Olhando bem fundo nos meus olhos semi-adolescentes, o mestre disparou: `Se você não sabe onde quer chegar, vai ser difícil ser bem-sucedido!’. Foi uma sacudida. Desde então, mantenho uma lista de objetivos pessoais que reviso regularmente. E mais importante: planejo e executo as ações para chegar lá.
Meu primeiro trabalho foi em um banco de investimento. Lá conheci o Zé Baixinho (naquela época chamá-lo assim não era bullying). Que personagem! Em um ambiente de alta performance e pressão por resultados, estava sempre com um sorriso no rosto e um comentário irônico engatilhado. Todos gostavam dele. Era da área comercial e tinha os melhores resultados, mesmo mal sabendo usar uma calculadora. Trabalhávamos em open space e, um dia, o colega apontou para a sua mesa, onde havia apenas um computador e um rolodex (dá uma googlada aí para ver o que era).
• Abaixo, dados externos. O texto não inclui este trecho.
AGORA2 Staphylococcus epidermidis VCU125: Sphingolipid metabolism
Organism: Staphylococcus epidermidis VCU125
4 reactions and 5 genes.

reaction | equation | compartment | EC | gene rule | PMID
Sphingomyelin Phosphodiesterase | H2O + sphingomyelin betaine => choline phosphate(1-) + N-acylsphingosine + H+ | cytosol | 3.1.4.12 | SEVCU125_RS02805 or SEVCU125_RS00420 | -
S-Adenosyl-L-Methionine:Phosphodimethylethanolamine N-Methyltransferase | Phosphodimethylethanolamine + S-Adenosyl-L-methionine <=> S-Adenosyl-L-homocysteine + choline phosphate(1-) | cytosol | 2.1.1.103 | cobA | -
S-Adenosyl-L-Methionine:Methylethanolamine Phosphate N-Methyltransferase | N-methylethanolaminium phosphate(1-) + S-Adenosyl-L-methionine <=> Phosphodimethylethanolamine + S-Adenosyl-L-homocysteine + 2 H+ | cytosol | 2.1.1.103 | cobA | -
CMP-2-aminoethylphosphonate: N-Acylsphingosine 2-aminoethylphosphonate transferase | CMP-2-aminoethylphosphonate + N-acylsphingosine <=> CMP + Ceramide ciliatine + 2 H+ | cytosol | - | WP_002485425.1 or WP_002469217.1 | -
blankName (saracardoso/Metabolic_Models): Fatty acid elongation (odd-chain)
Organism: Homo sapiens
12 reactions and 15 genes.

- H+ + heptadecanoyl-CoA + malonyl-CoA → 3-oxononadecanoyl-CoA + CO2 + CoA in the cytosol. MAR02259 (EC 2.3.1.199), encoded by ELOVL5 or ELOVL1 or ELOVL4 or ELOVL3 or ELOVL7 or ELOVL6 or ELOVL2. PMID 10479480.
- 3-oxononadecanoyl-CoA + H+ + NADPH → 3-hydroxynonadecanoyl-CoA + NADP+ in the cytosol. MAR02260 (EC 1.1.1.330), encoded by HSD17B12. PMID 10479480.
- 3-hydroxynonadecanoyl-CoA → (2E)-nonadecenoyl-CoA + H2O in the cytosol. MAR02261 (EC 4.2.1.134), encoded by HACD3 or HIGD2A or HACD1 or HACD4 or HACD2. PMID 10479480.
- (2E)-nonadecenoyl-CoA + H+ + NADPH → NADP+ + nonadecanoyl-CoA in the cytosol. MAR02262 (EC 1.3.1.93), encoded by TECR or TECRL. PMID 10479480.
- H+ + malonyl-CoA + nonadecanoyl-CoA → 3-oxoheneicosanoyl-CoA + CO2 + CoA in the cytosol. MAR02263 (EC 2.3.1.199), encoded by ELOVL5 or ELOVL1 or ELOVL4 or ELOVL3 or ELOVL7 or ELOVL6 or ELOVL2. PMID 10479480.
- 3-oxoheneicosanoyl-CoA + H+ + NADPH → 3-hydroxyheneicosanoyl-CoA + NADP+ in the cytosol. MAR02264 (EC 1.1.1.330), encoded by HSD17B12. PMID 10479480.
- 3-hydroxyheneicosanoyl-CoA → (2E)-heneicosenoyl-CoA + H2O in the cytosol. MAR02265 (EC 4.2.1.134), encoded by HACD3 or HIGD2A or HACD1 or HACD4 or HACD2. PMID 10479480.
- (2E)-heneicosenoyl-CoA + H+ + NADPH → heneicosanoyl-CoA + NADP+ in the cytosol. MAR02266 (EC 1.3.1.93), encoded by TECR or TECRL. PMID 10479480.
- H+ + heneicosanoyl-CoA + malonyl-CoA → 3-oxotricosanoyl-CoA + CO2 + CoA in the cytosol. MAR02267 (EC 2.3.1.199), encoded by ELOVL5 or ELOVL1 or ELOVL4 or ELOVL3 or ELOVL7 or ELOVL6 or ELOVL2. PMID 10479480.
- 3-oxotricosanoyl-CoA + H+ + NADPH → 3-hydroxytricosanoyl-CoA + NADP+ in the cytosol. MAR02268 (EC 1.1.1.330), encoded by HSD17B12. PMID 10479480.
- 3-hydroxytricosanoyl-CoA → (2E)-tricosenoyl-CoA + H2O in the cytosol. MAR02269 (EC 4.2.1.134), encoded by HACD3 or HIGD2A or HACD1 or HACD4 or HACD2. PMID 10479480.
- (2E)-tricosenoyl-CoA + H+ + NADPH → NADP+ + tricosanoyl-CoA in the cytosol. MAR02270 (EC 1.3.1.93), encoded by TECR. PMID 10479480.
AGORA2 Bacteroides thetaiotaomicron CL09T03C10: Vitamin B2 metabolism
Organism: Bacteroides thetaiotaomicron CL09T03C10
13 reactions and 12 genes.

- D-ribulose 5-phosphate(2-) -> 3,4-dihydroxy-2-butanone 4-phosphate + Formate + proton in the cytosol. 3,4-Dihydroxy-2-butanone-4-phosphate synthase (EC 4.1.99.12), encoded by 997888.3.3101_6.peg.
- 4-(1-D-Ribitylamino)-5-aminouracil + 3,4-dihydroxy-2-butanone 4-phosphate -> 6,7-Dimethyl-8-(1-D-ribityl)lumazine + 2 Water + hydrogenphosphate in the cytosol. riboflavin synthase (EC 2.5.1.9), encoded by 997888.3.1443_8.peg.
- 2 6,7-Dimethyl-8-(1-D-ribityl)lumazine -> 4-(1-D-Ribitylamino)-5-aminouracil + Riboflavin in the cytosol. riboflavin synthase (EC 2.5.1.9), encoded by 997888.3.938_10.peg.
- ATP + Riboflavin -> ADP + FMN + proton in the cytosol. Riboflavin Kinase (EC 2.7.1.26), encoded by 997888.3.4152_17_19.peg.
- ATP + FMN + proton -> Flavin adenine dinucleotide oxidized + Diphosphate in the cytosol. FMN Adenylyltransferase (EC 2.7.7.2), encoded by 997888.3.4152_17_19.peg.
- 2,5-Diamino-6-(ribosylamino)-4-(3H)-pyrimidinone 5-phosphate + Water + proton -> 5-Amino-6-(5-phosphoribosylamino)uracil + Ammonium in the cytosol. diaminohydroxyphosphoribosylaminopryrimidine deaminase (25drapp) (EC 3.5.4.26), encoded by 997888.3.3283_2_5.peg.
- 5-Amino-6-(5-phosphoribosylamino)uracil + proton + Nicotinamide adenine dinucleotide phosphate - reduced -> 5-Amino-6-(5-phosphoribitylamino)uracil + Nicotinamide adenine dinucleotide phosphate in the cytosol. 5-amino-6-(5-phosphoribosylamino)uracil reductase (EC 1.1.1.193), encoded by 997888.3.3283_2_5.peg.
- 5-Amino-6-(5-phosphoribitylamino)uracil + Water -> 4-(1-D-Ribitylamino)-5-aminouracil + hydrogenphosphate in the cytosol. pyrimidine phosphatase (EC 3.1.3.-), no gene assigned.
- 4 Fe2+ + 4 proton + O2 -> 4 Fe3+ + 2 Water in the cytosol. Ferroxidase (EC 1.16.3.1), encoded by HMPREF1057_RS18600.
- GTP + 3 Water -> 2,5-Diamino-6-hydroxy-4-(5-phosphoribosylamino)-pyrimidine + Formate + 2 proton + Diphosphate in the cytosol. GTP cyclohydrolase II (EC 3.5.4.25), encoded by 997888.3.3101_6.peg.
- 2,5-Diamino-6-hydroxy-4-(5-phosphoribosylamino)-pyrimidine + Water + proton -> 5-Amino-6-(5-phosphoribosylamino)uracil + Ammonium in the cytosol. diaminohydroxyphosphoribosylaminopyrimidine deaminase (EC 3.5.4.26), encoded by HMPREF1057_RS07750 and HMPREF1057_RS07750.
- ATP + GTP -> AMP + Guanosine 3-diphosphate 5-triphosphate + proton in the cytosol. GTP diphosphokinase (EC 2.7.6.5), encoded by HMPREF1057_RS13995 or HMPREF1057_RS06130.
- Water + NMN -> hydrogenphosphate + N-Ribosylnicotinamide in the cytosol. 5-Nucleotidase (dTMP) (EC 3.1.3.35, 3.1.3.5, 3.1.3.89), encoded by HMPREF1057_RS07070 or HMPREF1057_RS07065 or HMPREF1057_RS16830.

Genes: 997888.3.3283_2_5.peg, 997888.3.3101_6.peg, HMPREF1057_RS07750, HMPREF1057_RS18600, 997888.3.4152_17_19.peg, HMPREF1057_RS13995, HMPREF1057_RS06130, HMPREF1057_RS07070, HMPREF1057_RS07065, HMPREF1057_RS16830, 997888.3.1443_8.peg, 997888.3.938_10.peg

No encosto da cadeira, o paletó. Ele abriu as gavetas. Vazias. Sobre a mesa, nenhum item pessoal, nem uma única foto. Foi quando Zé Baixinho se virou para mim e comentou, apontando pro rolodex: `O dia que eu encher o saco daqui, pego o meu item mais valioso e vou pra casa.´
Um desapego total ao sobrenome corporativo. Uma autoconfiança e clareza do que realmente lhe ajudava a ser bem-sucedido: a sua rede de relacionamentos. O episódio me fez olhar para o trabalho sob uma nova perspectiva, a da independência.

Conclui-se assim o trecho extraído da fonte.